China-based chemical companies, often through special private equity firms or advisors, are becoming more active in acquiring European assets, an investment banker said on Tuesday.
“There are quite a lot of these chemical companies that are listed on the Chinese stock exchange with a strong drive to expand or diversify, and buy European and US assets to achieve a global market leading position, and thereby sustain the further development of the stock price,” said Bernd Schneider, managing director and global head of chemicals at Germany-based investment bank Alantra.
“If a deal makes sense from a strategic perspective, the Chinese government will approve an outbound deal, despite the official constraints on capital outflows,” he added.
Thus, the acquisition targets will typically have a significant technology and formulation component that can be leveraged in the China market, he noted.
“Many of the buyers are new chemical companies, including smaller conglomerates, that even many industry practitioners have never heard of – they may have $100m-$300m in annual revenues and are listed on an exchange. They often have significant firepower, sometimes with the ability to buy companies with revenues larger than their own,” said Schneider.
“The typical logic of whether company A can buy company B based on size and operational synergies doesn’t work with many Chinese buyers – you have to look behind the Chinese curtain,” he added.
These companies can secure the funds to close a deal either by raising more equity capital, deploying capital from government-owned investment vehicles, or by partnering with private equity firms that bring deal experience to the table and are specialised in acquiring Western assets to leverage their potential in China markets.
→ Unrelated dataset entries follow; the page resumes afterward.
AT1G34270, AT1G34392, AT1G35330, AT1G35461, AT1G35780, AT1G36940, AT1G36950, AT1G36980, AT1G42525, AT1G43020, AT1G43330, AT1G43667, AT1G44010, AT1G44030, AT1G44542, AT1G44674, AT1G45230, AT1G45545, AT1G48280, AT1G49020, AT1G49030, AT1G49260, AT1G49310, AT1G49460, AT1G49730,
AT1G49840, AT1G49960, AT1G50630, AT1G50750, AT1G50820, AT1G50930, AT1G51030, AT1G51290, AT1G51320, AT1G51350, AT1G51402, AT1G51440, AT1G51540, AT1G51805, AT1G51850, AT1G51970, AT1G52200, AT1G52325, AT1G52330, AT1G52420, AT1G52750, AT1G52820, AT1G52860, AT1G52870, AT1G52905,
AT1G53400, AT1G53640, AT1G53950, AT1G54010, AT1G54020, AT1G54110, AT1G54500, AT1G54640, AT1G55050, AT1G55220, AT1G55230, AT1G55260, AT1G55270, AT1G55615, AT1G55750, AT1G55760, AT1G56020, AT1G56050, AT1G56220, AT1G56700, AT1G57580, AT1G57830, AT1G57980, AT1G58150, AT1G58265,
AT1G58602, AT1G59800, AT1G59835, AT1G59880, AT1G59885, AT1G60200, AT1G60525, AT1G60545, AT1G60680, AT1G60730, AT1G60740, AT1G60760, AT1G60900, AT1G61230, AT1G61660, AT1G61670, AT1G61920, AT1G62050, AT1G62370, AT1G62760, AT1G63010, AT1G63105, AT1G63340, AT1G63510, AT1G63520,
AT1G63850, AT1G63870, AT1G64235, AT1G64370, AT1G64380, AT1G64530, AT1G64800, AT1G65870, AT1G65900, AT1G65907, AT1G66440, AT1G66460, AT1G66660, AT1G66720, AT1G66852, AT1G66880, AT1G66940, AT1G67150, AT1G67210, AT1G67280, AT1G67325, AT1G67330, AT1G67480, AT1G67510, AT1G67580,
AT1G67780, AT1G67910, AT1G68160, AT1G68410, AT1G68420, AT1G68440, AT1G68568, AT1G68600, AT1G68810, AT1G69080, AT1G69150, AT1G69710, AT1G69900, AT1G70000, AT1G70030, AT1G70190, AT1G70250, AT1G70581, AT1G70740, AT1G70790, AT1G70880, AT1G70990, AT1G71020, AT1G71320, AT1G71360,
AT1G71710, AT1G72250, AT1G72420, AT1G72510, AT1G73510, AT1G73530, AT1G73580, AT1G73660, AT1G74450, AT1G74490, AT1G74940, AT1G75530, AT1G75590, AT1G75800, AT1G75870, AT1G76050, AT1G76065, AT1G76070, AT1G76110, AT1G76200, AT1G76580, AT1G76670, AT1G76810, AT1G76820, AT1G77100,
AT1G77525, AT1G77530, AT1G77580, AT1G77600, AT1G77650, AT1G77682, AT1G77992, AT1G78020, AT1G78070, AT1G78230, AT1G78410, AT1G78480, AT1G78560, AT1G79160, AT1G79170, AT1G80220, AT1G80470, AT1G80520, AT1G80570, AT1G80910, AT2G01023, AT2G01330, AT2G01480, AT2G01600, AT2G01690,
AT2G02498, AT2G02520, AT2G02630, AT2G02700, AT2G02780, AT2G02835, AT2G02840, AT2G02960, AT2G03240, AT2G03350, AT2G03370, AT2G03380, AT2G03550, AT2G03570, AT2G03780, AT2G03980, AT2G04045, AT2G04090, AT2G04115, AT2G04170, AT2G04360, AT2G04675, AT2G04680, AT2G05320, AT2G05812,
AT2G05914, AT2G05970, AT2G07020, AT2G07215, AT2G07687, AT2G08986, AT2G10440, AT2G10537, AT2G10921, AT2G11778, AT2G11910, AT2G12400, AT2G13150, AT2G13630, AT2G14060, AT2G14710, AT2G14910, AT2G15000, AT2G15260, AT2G15318, AT2G15320, AT2G15740, AT2G16405, AT2G16790, AT2G16800,
AT2G17300, AT2G18360, AT2G18370, AT2G18630, AT2G18680, AT2G18910, AT2G19010, AT2G19050, AT2G19390, AT2G19410, AT2G20060, AT2G20070, AT2G20080, AT2G20170, AT2G20280, AT2G20463, AT2G21110, AT2G21220, AT2G22060, AT2G22070, AT2G22420, AT2G22530, AT2G22890, AT2G23118, AT2G23360,
AT2G23755, AT2G23910, AT2G24060, AT2G24240, AT2G24550, AT2G24755, AT2G24860, AT2G24960, AT2G25185, AT2G25270, AT2G25310, AT2G25482, AT2G25605, AT2G25690, AT2G26160, AT2G26600, AT2G27460, AT2G27660, AT2G27830, AT2G27940, AT2G28200, AT2G28310, AT2G28360, AT2G28370, AT2G28410,
AT2G28671, AT2G28680, AT2G28725, AT2G29250, AT2G29620, AT2G29654, AT2G29660, AT2G30230, AT2G30350, AT2G30362, AT2G30460, AT2G30550, AT2G30700, AT2G31480, AT2G31490, AT2G31540, AT2G31560, AT2G31690, AT2G31740, AT2G31800, AT2G31810, AT2G31990, AT2G32280, AT2G32315, AT2G32470,
AT2G32760, AT2G32970, AT2G33710, AT2G33780, AT2G33847, AT2G33960, AT2G33970, AT2G34080, AT2G34185, AT2G34315, AT2G34355, AT2G34580, AT2G34585, AT2G34730, AT2G34750, AT2G34820, AT2G35170, AT2G35250, AT2G35260, AT2G35280, AT2G35470, AT2G35480, AT2G35640, AT2G35820, AT2G36053,
AT2G36090, AT2G36170, AT2G36255, AT2G36260, AT2G36330, AT2G36440, AT2G36860, AT2G36885, AT2G36930, AT2G36940, AT2G37140, AT2G38240, AT2G38905, AT2G39040, AT2G39130, AT2G39210, AT2G39865, AT2G39870, AT2G39920, AT2G39975, AT2G40250, AT2G40270, AT2G40360, AT2G40390, AT2G40430,
AT2G40530, AT2G40560, AT2G40570, AT2G40640, AT2G40820, AT2G40980, AT2G41050, AT2G41060, AT2G41160, AT2G41178, AT2G41475, AT2G41670, AT2G41890, AT2G42060, AT2G42100, AT2G42425, AT2G42970, AT2G43018, AT2G43340, AT2G43490, AT2G43800, AT2G43890, AT2G44090, AT2G44370, AT2G44380,
AT2G44600, AT2G45610, AT2G45720, AT2G46040, AT2G46050, AT2G46535, AT2G46630, AT2G46640, AT2G46890, AT2G47330, AT2G47340, AT2G47360, AT2G47440, AT2G47500, AT2G47530, AT2G47550, AT2G48060, AT3G01190, AT3G01202, AT3G01230, AT3G01516, AT3G01720, AT3G01730, AT3G01740, AT3G01880,
AT3G01890, AT3G02740, AT3G02750, AT3G03000, AT3G03230, AT3G03272, AT3G03280, AT3G03550, AT3G03828, AT3G04140, AT3G04390, AT3G04732, AT3G05110, AT3G05220, AT3G05685, AT3G05950, AT3G06130, AT3G06210, AT3G06760, AT3G07320, AT3G07425, AT3G07500, AT3G07510, AT3G07540, AT3G07600,
AT3G07660, AT3G07670, AT3G08490, AT3G08530, AT3G08840, AT3G09020, AT3G09140, AT3G09735, AT3G09960, AT3G10040, AT3G10290, AT3G10300, AT3G10330, AT3G10815, AT3G10820, AT3G10900, AT3G11690, AT3G11780, AT3G11800, AT3G12710, AT3G13040, AT3G13225, AT3G13370, AT3G13437, AT3G13480,
AT3G13560, AT3G13650, AT3G13670, AT3G14067, AT3G14185, AT3G14190, AT3G14280, AT3G14395, AT3G14520, AT3G14540, AT3G14840, AT3G14880, AT3G15470, AT3G15518, AT3G15605, AT3G15770, AT3G16117, AT3G16120, AT3G16180, AT3G16432, AT3G16530, AT3G16670, AT3G16840, AT3G17160, AT3G17740,
AT3G17750, AT3G17800, AT3G18060, AT3G18773, AT3G18840, AT3G18952, AT3G19030, AT3G19035, AT3G19055, AT3G19070, AT3G19340, AT3G19360, AT3G19530, AT3G19895, AT3G20030, AT3G20800, AT3G21620, AT3G21690, AT3G21950, AT3G21960, AT3G22104, AT3G22240, AT3G22260, AT3G22600, AT3G22620,
AT3G22810, AT3G23090, AT3G23270, AT3G23570, AT3G23690, AT3G23750, AT3G24120, AT3G24513, AT3G25590, AT3G25700, AT3G25716, AT3G25805, AT3G25810, AT3G25950, AT3G26445, AT3G26550, AT3G26561, AT3G26610, AT3G26720, AT3G26880, AT3G26950, AT3G27210, AT3G27360, AT3G27390, AT3G27520,
AT3G27835, AT3G27910, AT3G28270, AT3G28321, AT3G28330, AT3G28440, AT3G28690, AT3G28790, AT3G28940, AT3G29070, AT3G29140, AT3G29180, AT3G29410, AT3G29720, AT3G30320, AT3G30730, AT3G31430, AT3G32050, AT3G32052, AT3G42970, AT3G43180, AT3G43890, AT3G43940, AT3G43950, AT3G43960,
AT3G44091, AT3G44160, AT3G44370, AT3G44590, AT3G44610, AT3G44713, AT3G45093, AT3G45110, AT3G45243, AT3G45410, AT3G45680, AT3G45700, AT3G45840, AT3G45950, AT3G45955, AT3G46190, AT3G46270, AT3G46470, AT3G46904, AT3G46990, AT3G47400, AT3G47920, AT3G47980, AT3G48180, AT3G48400,
AT3G48460, AT3G48600, AT3G48660, AT3G48760, AT3G48950, AT3G48980, AT3G49040, AT3G49230, AT3G49300, AT3G49460, AT3G49520, AT3G49925, AT3G50140, AT3G50150, AT3G50290, AT3G50337, AT3G50560, AT3G50570, AT3G50665, AT3G50780, AT3G50810, AT3G50840, AT3G51010, AT3G51057, AT3G51100,
AT3G51150, AT3G51171, AT3G51330, AT3G51400, AT3G52120, AT3G52530, AT3G52565, AT3G52570, AT3G52920, AT3G53010, AT3G53080, AT3G53400, AT3G53402, AT3G53830, AT3G54000, AT3G54070, AT3G54190, AT3G54200, AT3G54440, AT3G54550, AT3G54780, AT3G54790, AT3G54800, AT3G55420, AT3G55566,
AT3G55573, AT3G55580, AT3G55720, AT3G55760, AT3G56050, AT3G56200, AT3G56370, AT3G57220, AT3G57380, AT3G57420, AT3G57540, AT3G57630, AT3G58060, AT3G58090, AT3G59020, AT3G59210, AT3G59650, AT3G59680, AT3G59730, AT3G59765, AT3G60560, AT3G60680, AT3G61160, AT3G61290, AT3G61300,
AT3G61480, AT3G61610, AT3G61700, AT3G61790, AT3G61898, AT3G62040, AT3G62050, AT3G62200, AT3G62270, AT3G62310, AT3G62499, AT3G62570, AT3G62820, AT3G63090, AT3G63210, AT3G63233, AT3G63460, AT4G00305, AT4G00467, AT4G01260, AT4G01330, AT4G01335, AT4G01455, AT4G01650, AT4G01703,
AT4G01730, AT4G01890, AT4G01920, AT4G01925, AT4G02420, AT4G02690, AT4G02715, AT4G02840, AT4G03200, AT4G03635, AT4G04745, AT4G05160, AT4G05400, AT4G05497, AT4G05630, AT4G05632, AT4G07786, AT4G08039, AT4G08345, AT4G08630, AT4G08640, AT4G08691, AT4G09070, AT4G09100, AT4G09110,
AT4G09120, AT4G09170, AT4G09630, AT4G09690, AT4G09760, AT4G09930, AT4G10160, AT4G10210, AT4G10330, AT4G10470, AT4G10530, AT4G10870, AT4G10895, AT4G10970, AT4G11020, AT4G11190, AT4G11270, AT4G11393, AT4G11430, AT4G11550, AT4G11745, AT4G11910, AT4G11930, AT4G12432, AT4G12670,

One example of such a private equity firm is AGIC (Asia-Germany Industrial Promotion) Capital, which describes itself as “the leading Asian-European private equity firm focused on industrial technology investments in Europe”.
AGIC is led by Henry Cai, formerly executive chairman of Investment Banking Asia Pacific at Deutsche Bank, before starting up AGIC in 2015. During his investment banking career of over 20 years, including at UBS and BNP Paribas, he helped bring around 200 Chinese state-owned and private companies to the public marketplace, according to AGIC.
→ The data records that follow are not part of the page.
UBR2 (Homo sapiens): relations recorded in curated interaction databases

UBR2 interacts with ALDH18A1 (BioGRID) [PMID 25582440]; ASB6 (IntAct/BioGRID) [PMID 28514442]; ATE1 (BioGRID) [PMID 32366662]; ATF3 (BioGRID) [PMID 32692156]; ATXN3 (BioGRID) [PMID 30455355]; BAG6 (BioGRID) [PMID 24981174]; BRCA1 (BioGRID) [PMID 26831064, 34591612]; C1orf87 (BioGRID) [PMID 33961781]; CA6 (BioGRID) [PMID 33961781]; CBL (BioGRID) [PMID 36470425]; CELA3B (BioGRID) [PMID 33961781]; CFC1 (BioGRID) [PMID 33961781]; CHRDL2 (BioGRID) [PMID 33961781]; CIMIP4 (IntAct/BioGRID) [PMID 26186194, 28514442, 33961781]; CLCC1 (BioGRID) [PMID 25582440]; CLEC2D (BioGRID) [PMID 33961781]; CRHBP (IntAct/BioGRID) [PMID 28514442]; CRIPTO (BioGRID) [PMID 33961781]; CROCC (IntAct/BioGRID) [PMID 28514442]; CRYAA (BioGRID) [PMID 24453475]; DEFB110 (BioGRID) [PMID 33961781]; DKK4 (BioGRID) [PMID 33961781]; DUSP26 (BioGRID) [PMID 27432908]; EGLN3 (BioGRID) [PMID 26972000]; EPHA7 (IntAct/BioGRID) [PMID 25582440, 35384245].
UBR2 interacts with EPPK1 (BioGRID) [PMID 25582440]; FAF1 (IntAct/BioGRID) [PMID 18775313]; FAF2 (IntAct/BioGRID) [PMID 18775313]; FOXJ3 (IntAct/BioGRID) [PMID 25609649]; GADD45GIP1 (BioGRID) [PMID 33961781]; GCFC2 (IntAct/BioGRID) [PMID 26186194, 28514442, 33961781]; GFAP (IntAct/BioGRID) [PMID 28514442]; GH2 (BioGRID) [PMID 33961781]; H2AC20 (BioGRID) [PMID 20080676, 22616001]; H2BC10 (BioGRID) [PMID 22616001]; H2BC4 (BioGRID) [PMID 22616001]; H2BC6 (BioGRID) [PMID 22616001]; H2BC7 (BioGRID) [PMID 22616001]; H2BC8 (BioGRID) [PMID 22616001]; HEPACAM2 (IntAct/BioGRID) [PMID 28514442]; HERC5 (BioGRID) [PMID 35671810]; HLA-DPB1 (BioGRID) [PMID 33961781]; HNRNPA1 (BioGRID) [PMID 17643375]; HNRNPL (BioGRID) [PMID 28611215]; HOXA7 (BioGRID) [PMID 33961781]; HS3ST2 (IntAct/BioGRID) [PMID 28514442, 33961781]; HYAL1 (IntAct/BioGRID) [PMID 28514442, 33961781]; IBSP (BioGRID) [PMID 33961781]; IGF2 (BioGRID) [PMID 33961781]; IGFBP4 (BioGRID) [PMID 33961781].
UBR2 interacts with IL25 (BioGRID) [PMID 33961781]; INS (BioGRID) [PMID 33961781]; INSL5 (IntAct/BioGRID) [PMID 28514442, 33961781]; LYPD6B (BioGRID) [PMID 33961781]; METTL15 (BioGRID) [PMID 25582440]; METTL2A (IntAct/BioGRID) [PMID 28514442]; MRM1 (IntAct/BioGRID) [PMID 26186194, 28514442, 33961781]; MRPL50 (IntAct/BioGRID) [PMID 26496610]; MRPS11 (BioGRID) [PMID 33961781]; MYC (IntAct/BioGRID) [PMID 17314511]; MYZAP (BioGRID) [PMID 26186194]; NDUFS3 (BioGRID) [PMID 25582440]; NES (IntAct/BioGRID) [PMID 26496610]; NOG (BioGRID) [PMID 33961781]; NRP1 (IntAct/BioGRID) [PMID 28514442, 33961781, 34709727]; NTAN1 (BioGRID) [PMID 32366662]; NTAQ1 (BioGRID) [PMID 32366662]; NUDT16 (BioGRID) [PMID 33961781]; NUDT6 (IntAct/BioGRID) [PMID 26186194, 28514442, 33961781]; NXPH2 (IntAct/BioGRID) [PMID 26186194, 28514442]; PAK5 (IntAct/BioGRID) [PMID 28514442]; PAM (IntAct/BioGRID) [PMID 26186194, 28514442, 33961781]; PARD6B (IntAct/BioGRID) [PMID 26496610]; PARL (IntAct/BioGRID) [PMID 31617661]; PCNA (IntAct) [PMID 26030842].
UBR2 interacts with PDP2 (IntAct/BioGRID) [PMID 25582440, 27880917]; PKN1 (IntAct/BioGRID) [PMID 32296183]; PLEKHO2 (IntAct/BioGRID) [PMID 26186194, 28514442, 33961781]; PLXDC2 (IntAct/BioGRID) [PMID 26186194, 28514442, 33961781]; PMEPA1 (BioGRID) [PMID 33961781]; PNLIPRP1 (IntAct/BioGRID) [PMID 28514442]; POLR2M (BioGRID) [PMID 26186194]; PON2 (IntAct/BioGRID) [PMID 26186194, 28514442]; PSMC2 (BioGRID) [PMID 26344197]; RCC1L (BioGRID) [PMID 33961781]; RECQL4 (BioGRID/HPRD) [PMID 15317757]; RGS8 (IntAct/BioGRID) [PMID 28514442]; RHOB (BioGRID) [PMID 31871319]; SGO1 (IntAct/BioGRID) [PMID 26496610]; SIL1 (IntAct/BioGRID) [PMID 28514442]; SMOC1 (IntAct/BioGRID) [PMID 28514442, 33961781]; SNX18 (BioGRID) [PMID 25582440]; SOD2 (IntAct/BioGRID) [PMID 26186194, 28514442, 33961781]; SPC24 (BioGRID) [PMID 33961781]; SPCS3 (BioGRID) [PMID 33961781]; SPINK2 (IntAct/BioGRID) [PMID 28514442, 33961781]; SRY (BioGRID) [PMID 33961781]; SULF2 (BioGRID) [PMID 33961781]; SUOX (IntAct/BioGRID) [PMID 32296183]; TEX19 (BioGRID) [PMID 33961781].
UBR2 interacts with TGFB1 (BioGRID) [PMID 27684187]; TGOLN2 (BioGRID) [PMID 35696571]; TIRAP (IntAct/BioGRID) [PMID 21903422]; TRIM67 (BioGRID) [PMID 36215168]; UBC (BioGRID) [PMID 16196087]; UBE2A (BioGRID) [PMID 25582440, 26344197]; UBE2B (BioGRID/HPRD) [PMID 14585983, 20080676, 25582440, 32366662]; UBE2D2 (BioGRID) [PMID 29643511]; UBE2H (BioGRID) [PMID 22616001]; UBE2O (BioGRID) [PMID 31268597]; UBE2Z (BioGRID) [PMID 21816346]; UBR1 (HPRD) [PMID 15317757]; UBXN1 (IntAct/BioGRID) [PMID 18775313]; UBXN2B (BioGRID) [PMID 26389662]; UBXN7 (IntAct/BioGRID) [PMID 18775313]; VIRMA (BioGRID) [PMID 29507755]; WNT10A (BioGRID) [PMID 33961781]; YJU2B (IntAct/BioGRID) [PMID 28514442, 33961781]; YWHAE (BioGRID) [PMID 23472066]; ZRANB1 (BioGRID) [PMID 33853758, 35944360].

Among the major investors in AGIC is China’s sovereign wealth fund China Investment Corp. AGIC initially raised $1bn for its first fund and is now seeking another $2bn-$3bn for its second, to be completed later in 2017.
AGIC seeks mid-sized technology oriented acquisitions in Europe, including in advanced materials and technologies. Among the subsectors in this category are high performance plastics, polymers and alloys, along with biodegradable materials, nanotechnology and carbon fibre components.
While it has yet to buy a chemical or plastics producer, in January 2016 AGIC partnered with ChemChina and GuoXin to buy Germany-based plastics and rubber processing machinery company KraussMaffei Group for €925m as its first investment.
Another such specialised private equity firm is Mandarin Capital Partners, which focuses on buying mid-size European businesses with “significant market potential in China”.
Mandarin acquired and sold a majority stake in Italy-based performance additives and specialty chemicals producer ItalMatch (acquired in 2010, sold in 2014) and in 2014 bought a majority stake in Italy’s Industrie Chimiche Forestali, a producer of adhesives and fabrics for a wide range of consumer applications.
Often these specialised private equity firms act as intermediaries for Chinese buyers, said the banker.
“Often you don’t see the chairman of a Chinese company engaging directly in the acquisition process. Instead it is a private equity vehicle or in some cases an advisor with knowledge on how to do these deals,” said Schneider.
“The private equity fund takes a majority stake and then sells it back to the trade buyer, either immediately or in a few years. But it usually has the ultimate buyer in mind on day one,” he added.
For a number of mid-size Chinese chemical companies, acquiring Western businesses, in particular with technological and formulation expertise, is a natural next step in their development, the banker noted.